*** Block opens ***
[Cobalamin biosynthesis, aerobic, uroporphyrinogen III => precorrin 2 => cobyrinate a,c-diamide (module M00925, partly present)]
1) Uroporphyrinogen III => Precorrin 2. Reaction R03194 (cysG, nasF), as in step 6 of module M00846.
2) Precorrin 2 => Precorrin 3A. S-Adenosyl-L-methionine + Precorrin 2 <=> S-Adenosyl-L-homocysteine + Precorrin 3A + H+ (R03948, EC 2.1.1.130). Catalysed by precorrin-2 C20-methyltransferase / precorrin-3B C17-methyltransferase: cobI (C9F11_22580).
3) Precorrin 3A => Precorrin 3B. Precorrin 3A + Oxygen + NADH + H+ <=> Precorrin 3B + NAD+ + H2O (R05217, EC 1.14.13.83). Catalysed by precorrin-3B synthase: C9F11_22590.
4) Precorrin 3B => Precorrin 4. S-Adenosyl-L-methionine + Precorrin 3B <=> S-Adenosyl-L-homocysteine + Precorrin 4 (R05180, EC 2.1.1.131). Catalysed by precorrin-2 C20-methyltransferase / precorrin-3B C17-methyltransferase: cobI.
5) Precorrin 4 => Precorrin 5. S-Adenosyl-L-methionine + Precorrin 4 <=> S-Adenosyl-L-homocysteine + Precorrin 5 (R05181, EC 2.1.1.133). Catalysed by precorrin-4/cobalt-precorrin-4 C11-methyltransferase: cobM (C9F11_22565).
6) Precorrin 5 => Precorrin 6X. Precorrin 6X + Acetate + S-Adenosyl-L-homocysteine <=> Precorrin 5 + S-Adenosyl-L-methionine + H2O (R05219, EC 2.1.1.152). Catalysed by precorrin-6A synthase: C9F11_33890.
7) Precorrin 6X => Precorrin 6Y. Precorrin 6Y + NADP+ <=> Precorrin 6X + NADPH + H+ (R05150, EC 1.3.1.54). Catalysed by precorrin-6A/cobalt-precorrin-6A reductase: cobK (C9F11_22575).
8) Precorrin 6Y => Precorrin 8X. 2 S-Adenosyl-L-methionine + Precorrin 6Y <=> 2 S-Adenosyl-L-homocysteine + Precorrin 8X + CO2 (R05149, EC 2.1.1.132). Catalysed by precorrin-6B C5,15-methyltransferase / cobalt-precorrin-6B C5,C15-methyltransferase: cobL1 (C9F11_08140), cobL2 (C9F11_22560).
9) Precorrin 8X <=> Hydrogenobyrinate (R05177, EC 5.4.99.61). Catalysed by precorrin-8X/cobalt-precorrin-8 methylmutase: cobH (C9F11_22585).
10) Hydrogenobyrinate => Hydrogenobyrinate a,c diamide. Hydrogenobyrinate + 2 L-Glutamine + 2 ATP + 2 H2O <=> Hydrogenobyrinate a,c diamide + 2 Orthophosphate + 2 L-Glutamate + 2 ADP (R05224, EC 6.3.5.9). Catalysed by cobyrinic acid a,c-diamide synthase: cobB1 (C9F11_10465).
11) Hydrogenobyrinate a,c diamide => Cob(II)yrinate a,c diamide. Hydrogenobyrinate a,c diamide + Cobalt ion + ATP + H2O <=> Cob(II)yrinate a,c diamide + Orthophosphate + ADP + H+ (R05227, EC 6.6.1.2). Catalysed by cobaltochelatase CobN: cobN (C9F11_22595).

[Heme biosynthesis, plants and bacteria, glutamate => heme (module M00121, partly present)]
1) L-Glutamate => L-Glutamyl-tRNA(Glu). tRNA(Glu) + L-Glutamate + ATP <=> L-Glutamyl-tRNA(Glu) + Diphosphate + AMP (R05578, EC 6.1.1.17). Catalysed by glutamyl-tRNA synthetase: gltX (C9F11_28825).
2) L-Glutamyl-tRNA(Glu) => (S)-4-Amino-5-oxopentanoate. Reaction R04109 (hemA), as in step 1 of module M00926.
3) (S)-4-Amino-5-oxopentanoate => 5-Aminolevulinate. Reaction R02272 (kat, hemL2), as in step 2 of module M00926.
4) 5-Aminolevulinate => Porphobilinogen. Reaction R00036 (hemB), as in step 3 of module M00926.
5) Porphobilinogen => Hydroxymethylbilane. Reaction R00084 (hemC1, hemC2, hemC3), as in step 4 of module M00926.
6) Hydroxymethylbilane => Uroporphyrinogen III. Reaction R03165 (C9F11_16335, nasF), as in step 5 of module M00926.
7) Uroporphyrinogen III => Coproporphyrinogen III. Reaction R03197 (hemE), as in step 6 of module M00926.
8) Coproporphyrinogen III => Protoporphyrinogen IX. Reaction R03220 or R06895. No gene of this genome is placed on this step.
9) Protoporphyrinogen IX => Protoporphyrin. Protoporphyrinogen IX + 3 Oxygen <=> Protoporphyrin + 3 Hydrogen peroxide (R03222, EC 1.3.3.4). Catalysed by protoporphyrinogen/coproporphyrinogen III oxidase: hemY1.
10) Protoporphyrin => Heme. Protoporphyrin + Fe2+ <=> Heme + 2 H+ (R00310, EC 4.98.1.1). Catalysed by protoporphyrin/coproporphyrin ferrochelatase: hemH.
86. Phosphoglucosamine mutase, EC 5.4.2.10
   D-Glucosamine 1-phosphate <-> D-Glucosamine 6-phosphate  (cytosol)
   Genes: WP_046288637.1

87. Undecaprenyl-diphosphatase
   H2O + Undecaprenyl diphosphate -> H+ + Phosphate + Undecaprenyl phosphate  (cytosol)
   Genes: WP_046288613.1

88. Undecaprenyl phosphate 4-amino-4-deoxy L-arabinose synthase
   Undecaprenyl phosphate + Uridine 5''-diphospho-{beta}-4-deoxy-4-amino-L-arabinose -> Undecaprenyl phosphate-4-amino-4-deoxy-L-arabinose + UDP  (cytosol)

Subsystem: Cell Envelope Biosynthesis
Ecoli2011-iJO1366 (ankueken/network_reduction_by_balanced_complexes): genome-scale metabolic model of an organism or community that the file does not name
File Ecoli2011-iJO1366.mat in the GitHub repository ankueken/network_reduction_by_balanced_complexes.

The model has 2120 reactions, 1174 metabolites and 0 genes. Metabolites by compartment: cytosol 795, periplasm 248, extracellular space 131.
The model file names no subsystems; reactions are grouped by the subsystem or pathway that their identifiers have in BiGG, VMH, KEGG or MetaCyc.

Subsystems (reactions, genes):
- Transport, Inner Membrane: 245, 0
- Glycerophospholipid metabolism: 229, 0
- Cofactor and Prosthetic Group Biosynthesis: 195, 0
- Transport, Outer Membrane Porin: 192, 0
- Nucleotide Salvage Pathway: 144, 0
- Cell Envelope Biosynthesis: 140, 0
- Alternate Carbon Metabolism: 110, 0
- Inorganic Ion Transport and Metabolism: 89, 0
- Exchange/demand reaction: 83, 0
- Membrane Lipid Metabolism: 78, 0
- Lipopolysaccharide Biosynthesis / Recycling: 61, 0
- Exchange and demand reactions: 59, 0
- Arginine and proline metabolism: 41, 0
- Murein Recycling: 37, 0
- Purine and Pyrimidine Biosynthesis: 34, 0
- Glycolysis / Gluconeogenesis: 29, 0
- Oxidative Phosphorylation: 28, 0
- Transport, Outer Membrane: 27, 0
- Tyrosine, Tryptophan, and Phenylalanine Metabolism: 27, 0
- Valine, leucine, and isoleucine metabolism: 23, 0
- Threonine and Lysine Metabolism: 23, 0
- Citric Acid Cycle: 21, 0
- Pentose phosphate pathway: 19, 0
- Pyruvate metabolism: 15, 0
- Transport: 15, 0
- Glycine and Serine Metabolism: 15, 0
- Murein Biosynthesis: 15, 0
- Transport, periplasmatic: 14, 0
- Methionine Metabolism: 13, 0
- Alanine and Aspartate Metabolism: 12, 0
- Folate Metabolism: 11, 0
- Methylglyoxal Metabolism: 10, 0
- Cysteine Metabolism: 10, 0
- Histidine metabolism: 9, 0
- Reactions with no subsystem: 8, 0
- Anaplerotic Reactions: 8, 0
- Glutamate metabolism: 6, 0
- Nitrogen metabolism: 5, 0
- Glyoxylate Metabolism: 4, 0
- Respiration: 4, 0
- Biomass and maintenance functions: 2, 0
- Butanoate metabolism: 2, 0
- Glycine, serine, alanine, and threonine metabolism: 2, 0
- Iron uptake and metabolism: 1, 0
- Glutathione metabolism: 1, 0
- Ubiquinone and other terpenoid-quinone biosynthesis: 1, 0
- Sulfur metabolism: 1, 0
- Cofactor and Prosthetic Group Metabolism: 1, 0
- Nucleotides and nucleic acids: 1, 0

Biomass reaction Ec_biomass_iJO1366_WT_53p95M: 0.000223 10-Formyltetrahydrofolate [cytosol] + 0.000223 2-Demethylmenaquinol 8 [cytosol] + 2.5e-05 [2Fe-2S] iron-sulfur cluster [cytosol] + 0.000248 [4Fe-4S] iron-sulfur cluster [cytosol] + 0.000223 5-Methyltetrahydrofolate [cytosol] + 0.000279 Acetyl-CoA [cytosol] + 0.000223 Adenosylcobalamin [cytosol] + 0.499149 ala-L [cytosol] + 0.000223 S-Adenosyl-L-methionine [cytosol] + 0.28742 arg-L [cytosol] + 0.234232 asn-L [cytosol] + 0.234232 asp-L [cytosol] + 54.12 ATP C10H12N5O13P3 [cytosol] + 0.000116 Bis-molybdopterin guanine dinucleotide [cytosol] + 2e-06 Biotin [cytosol] + 0.004952 Calcium [cytosol] + 0.000223 Chorismate [cytosol] + 0.004952 Chloride [cytosol] + 0.000168 Coenzyme A [cytosol] + 2.4e-05 Co2+ [cytosol] + 0.129799 CTP C9H12N3O14P3 [cytosol] + 0.000674 Copper [cytosol] + 0.088988 cys-L [cytosol] + 0.024805 DATP C10H12N5O12P3 [cytosol] + 0.025612 DCTP C9H12N3O13P3 [cytosol] + 0.025612 DGTP C10H12N5O13P3 [cytosol] + 0.024805 DTTP C10H13N2O14P3 [cytosol] + 0.000223 Enterochelin [cytosol] + 0.000223 Flavin adenine dinucleotide oxidized [cytosol] + 0.006388 Fe2+ [cytosol] + 0.007428 Iron (Fe3+) [cytosol] + 0.255712 gln-L [cytosol] + 0.255712 glu-L [cytosol] + 0.595297 Glycine [cytosol] + 0.154187 Glycogen C6H10O5 [cytosol] + 0.000223 Reduced glutathione [cytosol] + 0.209121 GTP C10H12N5O14P3 [cytosol] + 48.7529 H2O [cytosol] + 0.000223 Heme O C49H56FeN4O5 [cytosol] + 0.092056 his-L [cytosol] + 0.282306 ile-L [cytosol] + 0.18569 Potassium [cytosol] + 0.437778 leu-L [cytosol] + 3e-06 Lipoate (protein bound) [cytosol] + 0.333448 lys-L [cytosol] + 3.1e-05 Malonyl CoA C24H33N7O19P3S [cytosol] + 0.149336 met-L [cytosol] + 0.008253 Magnesium [cytosol] + 0.000223 5,10-Methylenetetrahydrofolate [cytosol] + 0.000658 Manganese [cytosol] + 7e-06 Molybdate [cytosol] + 7e-06 Molybdopterin cytosine dinucleotide [cytosol] + 7e-06 Molybdopterin guanine dinucleotide [cytosol] + 0.000223 Menaquinol 8 [cytosol] + 0.001787 Nicotinamide adenine dinucleotide [cytosol] + 4.5e-05 Nicotinamide adenine dinucleotide - reduced [cytosol] + 0.000112 Nicotinamide adenine dinucleotide phosphate [cytosol] + 0.000335 Nicotinamide adenine dinucleotide phosphate - reduced [cytosol] + 0.012379 Ammonium [cytosol] + 0.000307 Nickel [cytosol] + 0.012366 Phosphatidylethanolamine (dihexadecanoyl, n-C16:0) [cytosol] + 0.009618 Phosphatidylethanolamine (dihexadec-9enoyl, n-C16:1) [cytosol] + 0.004957 Phosphatidylethanolamine (dioctadec-11-enoyl, n-C18:1) [cytosol] + 0.005707 Phosphatidylglycerol (dihexadecanoyl, n-C16:0) [cytosol] + 0.004439 Phosphatidylglycerol (dihexadec-9-enoyl, n-C16:1) [cytosol] + 0.002288 Phosphatidylglycerol (dioctadec-11-enoyl, n-C18:1) [cytosol] + 0.180021 phe-L [cytosol] + 0.000223 Protoheme C34H30FeN4O4 [cytosol] + 0.214798 pro-L [cytosol] + 0.03327 Putrescine [cytosol] + 0.000223 Pyridoxal 5'-phosphate [cytosol] + 0.000223 Ubiquinol-8 [cytosol] + 0.000223 Riboflavin C17H20N4O6 [cytosol] + 0.209684 ser-L [cytosol] + 0.000223 Siroheme C42H36FeN4O16 [cytosol] + 0.004126 Sulfate [cytosol] + 0.006744 Spermidine [cytosol] + 9.8e-05 Succinyl-CoA [cytosol] + 0.000223 5,6,7,8-Tetrahydrofolate [cytosol] + 0.000223 Thiamine diphosphate [cytosol] + 0.246506 thr-L [cytosol] + 0.055234 trp-L [cytosol] + 0.133993 tyr-L [cytosol] + 5.5e-05 Undecaprenyl diphosphate [cytosol] + 0.140101 UTP C9H11N2O15P3 [cytosol] + 0.411184 val-L [cytosol] + 0.000324 Zinc [cytosol] + 0.008151 Core oligosaccharide lipid A [extracellular space] + 0.002944 Cardiolipin (tetrahexadecanoyl, n-C16:0) [periplasm] + 0.00229 Cardiolipin (tetrahexadec-9-enoyl, n-C16:1) [periplasm] + 0.00118 Cardiolipin (tetraoctadec-11-enoyl, n-C18:1) [periplasm] + 0.001345 Two linked disacharide tripeptide murein units (uncrosslinked, middle of chain) [periplasm] + 0.000605 Two disacharide linked murein units, tripeptide crosslinked tetrapeptide (A2pm->D-ala) (middle of chain) [periplasm] + 0.005381 Two linked disacharide tetrapeptide murein units (uncrosslinked, middle of chain) [periplasm] + 0.005448 Two disacharide linked murein units, tetrapeptide corsslinked tetrapeptide (A2pm->D-ala) (middle of chain) [periplasm] + 0.000673 Three disacharide linked murein units (tetrapeptide crosslinked tetrapeptide (A2pm->D-ala) & tetrapeptide corsslinked tetrapeptide (A2pm->D-ala)) (middle of chain) [periplasm] + 0.031798 Phosphatidylethanolamine (dihexadecanoyl, n-C16:0) [periplasm] + 0.024732 Phosphatidylethanolamine (dihexadec-9enoyl, n-C16:1) [periplasm] + 0.012747 Phosphatidylethanolamine (dioctadec-11-enoyl, n-C18:1) [periplasm] + 0.004892 Phosphatidylglycerol (dihexadecanoyl, n-C16:0) [periplasm] + 0.003805 Phosphatidylglycerol (dihexadec-9-enoyl, n-C16:1) [periplasm] + 0.001961 Phosphatidylglycerol (dioctadec-11-enoyl, n-C18:1) [periplasm] => 53.95 ADP C10H12N5O10P2 [cytosol] + 53.95 H+ [cytosol] + 53.9459 Phosphate [cytosol] + 0.749831 Diphosphate [cytosol]

Biomass reaction Ec_biomass_iJO1366_core_53p95M: 0.000223 10-Formyltetrahydrofolate [cytosol] + 2.6e-05 [2Fe-2S] iron-sulfur cluster [cytosol] + 0.000223 2-Octaprenyl-6-hydroxyphenol [cytosol] + 0.00026 [4Fe-4S] iron-sulfur cluster [cytosol] + 0.513689 ala-L [cytosol] + 0.000223 S-Adenosyl-L-methionine [cytosol] + 0.295792 arg-L [cytosol] + 0.241055 asn-L [cytosol] + 0.241055 asp-L [cytosol] + 54.1248 ATP C10H12N5O13P3 [cytosol] + 0.000122 Bis-molybdopterin guanine dinucleotide [cytosol] + 2e-06 Biotin [cytosol] + 0.005205 Calcium [cytosol] + 0.005205 Chloride [cytosol] + 0.000576 Coenzyme A [cytosol] + 2.5e-05 Co2+ [cytosol] + 0.133508 CTP C9H12N3O14P3 [cytosol] + 0.000709 Copper [cytosol] + 0.09158 cys-L [cytosol] + 0.026166 DATP C10H12N5O12P3 [cytosol] + 0.027017 DCTP C9H12N3O13P3 [cytosol] + 0.027017 DGTP C10H12N5O13P3 [cytosol] + 0.026166 DTTP C10H13N2O14P3 [cytosol] + 0.000223 Flavin adenine dinucleotide oxidized [cytosol] + 0.006715 Fe2+ [cytosol] + 0.007808 Iron (Fe3+) [cytosol] + 0.26316 gln-L [cytosol] + 0.26316 glu-L [cytosol] + 0.612638 Glycine [cytosol] + 0.215096 GTP C10H12N5O14P3 [cytosol] + 48.6015 H2O [cytosol] + 0.094738 his-L [cytosol] + 0.290529 ile-L [cytosol] + 0.195193 Potassium [cytosol] + 0.450531 leu-L [cytosol] + 0.343161 lys-L [cytosol] + 0.153686 met-L [cytosol] + 0.008675 Magnesium [cytosol] + 0.000223 5,10-Methylenetetrahydrofolate [cytosol] + 0.000691 Manganese [cytosol] + 7e-06 Molybdate [cytosol] + 0.001831 Nicotinamide adenine dinucleotide [cytosol] + 0.000447 Nicotinamide adenine dinucleotide phosphate [cytosol] + 0.013013 Ammonium [cytosol] + 0.000323 Nickel [cytosol] + 0.017868 Phosphatidylethanolamine (dihexadecanoyl, n-C16:0) [cytosol] + 0.054154 Phosphatidylethanolamine (dihexadec-9enoyl, n-C16:1) [cytosol] + 0.185265 phe-L [cytosol] + 0.000223 Protoheme C34H30FeN4O4 [cytosol] + 0.221055 pro-L [cytosol] + 0.000223 Pyridoxal 5'-phosphate [cytosol] + 0.000223 Riboflavin C17H20N4O6 [cytosol] + 0.215792 ser-L [cytosol] + 0.000223 Siroheme C42H36FeN4O16 [cytosol] + 0.004338 Sulfate [cytosol] + 0.000223 5,6,7,8-Tetrahydrofolate [cytosol] + 0.000223 Thiamine diphosphate [cytosol] + 0.253687 thr-L [cytosol] + 0.056843 trp-L [cytosol] + 0.137896 tyr-L [cytosol] + 5.5e-05 Undecaprenyl diphosphate [cytosol] + 0.144104 UTP C9H11N2O15P3 [cytosol] + 0.423162 val-L [cytosol] + 0.000341 Zinc [cytosol] + 0.019456 KDO(2)-lipid IV(A) [extracellular space] + 0.013894 Two disacharide linked murein units, pentapeptide crosslinked tetrapeptide (A2pm->D-ala) (middle of chain) [periplasm] + 0.045946 Phosphatidylethanolamine (dihexadecanoyl, n-C16:0) [periplasm] + 0.02106 Phosphatidylethanolamine (dihexadec-9enoyl, n-C16:1) [periplasm] => 53.95 ADP C10H12N5O10P2 [cytosol] + 53.95 H+ [cytosol] + 53.9457 Phosphate [cytosol] + 0.773903 Diphosphate [cytosol]
MGYG000311580.gff (ParkinsonLab/ChickenGIT_modeling): 4-deoxy-L-threo-hex-4-enopyranuronate degradation
Organism: an organism or community that the file does not name
8 reactions and 4 genes.

reaction | equation | compartment | EC | gene rule | PMID
rxn01123_c0: ATP:2-dehydro-3-deoxy-D-gluconate 6-phosphotransferase | ATP + 2-keto-3-deoxygluconate → H+ + ADP + 2-Keto-3-deoxy-6-phosphogluconate | cytosol | 2.7.1.178, 2.7.1.45 | MGYG000311580_4_83710_82724 or MGYG000311580_6_17585_18607 | -
rxn03884_c0: 2-dehydro-3-deoxy-D-gluconate-6-phosphate D-glyceraldehyde-3-phosphate-lyase | 2-Keto-3-deoxy-6-phosphogluconate ⇌ Pyruvate + Glyceraldehyde3-phosphate | cytosol | 4.1.2.55, 4.1.2.14 | - | -
rxn00783_c0: 2-dehydro-3-deoxy-D-galactonate-6-phosphate D-glyceraldehyde-3-phosphate-lyase (pyruvate-forming) | 2-Dehydro-3-deoxy-D-galactonate 6-phosphate ⇌ Pyruvate + Glyceraldehyde3-phosphate | cytosol | 4.1.2.55, 4.1.2.14 | - | -
rxn15044_c0: D-4-Hydroxy-2-oxoglutarate glyoxylate-lyase | (2R)-2-hydroxy-4-oxopentanedioate ⇌ Pyruvate + Glyoxalate | cytosol | 4.1.2.55, 4.1.2.14 | - | -
rxn01124_c0: 2-Dehydro-3-deoxy-D-gluconate:NAD+ 5-oxidoreductase | NAD + 2-keto-3-deoxygluconate ⇌ H+ + NADH + 2,5-Diketo-3-deoxy-D-gluconate | cytosol | 1.1.1.127 | MGYG000311580_6_14776_15525 | -
rxn03043_c0: 5-Dehydro-4-deoxy-D-glucuronate ketol-isomerase | 5-Dehydro-4-deoxy-D-glucuronate ⇌ 2,5-Diketo-3-deoxy-D-gluconate | cytosol | 5.3.1.17 | MGYG000311580_6_19499_20359 | -
rxn11039_c0: 4-deoxy-L-threo-5-hexulose uronate isomerase | 5-keto-4-deoxyuronate ⇌ 2,5-diketo-3-deoxygluconate | cytosol | 5.3.1.17 | MGYG000311580_6_19499_20359 | -
rxn15220_c0: ATP:2-dehydro-3-deoxy-D-gluconate 6-phosphotransferase | ATP + 2-keto-3-deoxygluconate → H+ + ADP + 2-Dehydro-3-deoxy-D-galactonate 6-phosphate | cytosol | 2.7.1.178, 2.7.1.45 | MGYG000311580_4_83710_82724 or MGYG000311580_6_17585_18607 | -
Phenylalanine metabolism in Lacticaseibacillus rhamnosus
Subsystem of Lactobacillus rhamnosus strain Lrh8 (Tjmoutinho/Lactobacillus), a genome-scale metabolic model of Lacticaseibacillus rhamnosus. It holds 3 reactions and 7 genes.
The model file names no subsystems; reactions are grouped by the subsystem or pathway that their identifiers have in BiGG, VMH, KEGG or MetaCyc.

reaction | equation | compartment | EC | gene rule | PMID
rxn01843_c: 2-phenylacetamide amidohydrolase | H2O + H+ + 2-Phenylacetamide <=> NH3 + PACT | cytosol | 3.5.1.4 | 47715_._138_._peg_._1446 | -
rxn00171_c: acetaldehyde:NAD+ oxidoreductase (CoA-acetylating) | NAD + CoA + Acetaldehyde <=> NADH + Acetyl-CoA + H+ | cytosol | 1.2.1.10 | 47715_._138_._peg_._1225 | -
rxn00493_c: L-Phenylalanine:2-oxoglutarate aminotransferase | 2-Oxoglutarate + L-Phenylalanine <=> L-Glutamate + Phenylpyruvate | cytosol | 2.6.1.1, 2.6.1.5, 2.6.1.57 | (47715_._138_._peg_._2704 or 47715_._138_._peg_._2929 or 47715_._138_._peg_._2930) or (47715_._138_._peg_._682 or 47715_._138_._peg_._691) | -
*** Block closes ***
■ **ACTIVITY**: What is needed is an exact copy of the entries above, from the first line through the line holding "3) Precorrin 3A", with both of those lines kept; please give nothing else.

■ **EXERCISE SOLUTION**:
[Cobalamin biosynthesis, aerobic, uroporphyrinogen III => precorrin 2 => cobyrinate a,c-diamide (module M00925, partly present)]
1) Uroporphyrinogen III => Precorrin 2. Reaction R03194 (cysG, nasF), as in step 6 of module M00846.
2) Precorrin 2 => Precorrin 3A. S-Adenosyl-L-methionine + Precorrin 2 <=> S-Adenosyl-L-homocysteine + Precorrin 3A + H+ (R03948, EC 2.1.1.130). Catalysed by precorrin-2 C20-methyltransferase / precorrin-3B C17-methyltransferase: cobI (C9F11_22580).
3) Precorrin 3A => Precorrin 3B. Precorrin 3A + Oxygen + NADH + H+ <=> Precorrin 3B + NAD+ + H2O (R05217, EC 1.14.13.83). Catalysed by precorrin-3B synthase: C9F11_22590.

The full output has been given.